The numbers \(a\) and \(b\) are integers and \(a>b\). Show that the gcd of \(a\) and \(b\) is equal to the gcd of \(b\) and \(a-b\).
A brave witch is out there hunting monsters for coin. She noticed that every 5th monster she encounters has wings, every 16th has a fiery breath, every 6th has fangs and every 14th has a pile of treasure. Now, the only monster with wings, fiery breath, fangs and a pile of treasure is a dragon and witches don’t hunt dragons. Assuming that the witch has just met a dragon, how many monsters will she have to hunt to meet another one?
Let \(a = 8 \times 9^2 \times 31^2 \times 7\) and \(b= 7^2 \times 2^3 \times 3^6 \times 23^2\). Find their greatest common divisor and least common multiple.
A number \(n\) is an integer. Show that the gcd of \(12n+9\) and \(9n+6\) is \(3\).

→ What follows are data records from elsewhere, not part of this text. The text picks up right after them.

Fructose and mannose metabolism in Aureimonas phyllosphaerae L9 753 KACC 16231 DSM 25026
Subsystem of EMBL GEMs Aureimonas phyllosphaerae L9 753 KACC 16231 DSM 25026, a genome-scale metabolic model of Aureimonas phyllosphaerae L9 753 KACC 16231 DSM 25026. It holds 3 reactions and 5 genes.
The model file names no subsystems; reactions are grouped by the subsystem or pathway that their identifiers have in BiGG, VMH, KEGG or MetaCyc.

reaction | equation | compartment | EC | gene rule | PMID
D Fructose 1 phosphate D glyceraldehyde 3 phosphate lyase | D-Fructose 1-phosphate <=> Dihydroxyacetone phosphate + D-Glyceraldehyde | cytosol | 4.1.2.13 | WP_090960363.1 | -
Mannose 1 phosphate guanylyltransferase | GTP + H+ + D-Mannose 1-phosphate => GDP-D-mannose + Diphosphate | cytosol | 2.7.7.13 | WP_090963957.1 | -
D sorbitol dehydrogenase  D fructose producing | NAD+ + D-Sorbitol => D-Fructose + H+ + NADH | cytosol | 1.1.1.15 | WP_090960902.1 or WP_090963634.1 or WP_090964099.1 | -

Genes: WP_090960363.1, WP_090963957.1, WP_090960902.1, WP_090963634.1, WP_090964099.1
Organism: Opitutus terrae PB90-1, genome GCF_000019965.1 (Verrucomicrobiota); 1 of 1 orthologous groups of one pathway present.

- Eda, 2-keto-3-deoxy-6-phosphogluconate aldolase (COG0800; EC 4.1.2.14): OTER_RS21530 (WP_012377063.1, 212 aa)
  2-dehydro-3-deoxy-6-phospho-D-gluconate = D-glyceraldehyde 3-phosphate + pyruvate

Pathway or system: Entner-Doudoroff pathway.
Entner-Doudoroff pathway in Citrobacter freundii CFNIH1

Genome GCA_000648515.1 (Gammaproteobacteria); 1 of 1 orthologous groups present.

- Eda, 2-keto-3-deoxy-6-phosphogluconate aldolase (COG0800; EC 4.1.2.14): CFNIH1_06445 (AHY11165.1, 206 aa), CFNIH1_20405 (AHY13800.1, 213 aa)
  2-dehydro-3-deoxy-6-phospho-D-gluconate = D-glyceraldehyde 3-phosphate + pyruvate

The gcd of numbers \(a\) and \(b\) is \(72\). What can be their smallest possible product? What could be their greatest possible product?
a) Can you measure \(5\) litres of milk using two buckets of volumes \(4\) and \(11\) litres respectively?
b) Can you measure \(7\) litres of milk using buckets of volumes \(8\) and \(12\) litres respectively?
a) A mighty dragon has several rubies in his treasure. He is able to divide the rubies into groups of \(3\), \(5\) or \(11\). How many rubies does he have, if we know that is fewer than \(200\)?
b) The same dragon also has some emeralds. He is \(6\) emeralds short to be able to divide them into groups of \(13\), one emerald short to be able to divide them into groups of \(5\), but if he wants to divide them into groups of \(8\), he is left with one emerald. How many emeralds does he have if we know it is fewer than \(500\)?
Let \(n\) be a natural number. Show that the fraction \(\frac{21n+4}{14n+3}\) is irreducible, i.e. it cannot be simplified.
Let \(m\) and \(n\) be two positive integers with \(m<n\) such that \[\gcd(m,n)+\lcm(m,n)=m+n.\] Show that \(m\) divides \(n\).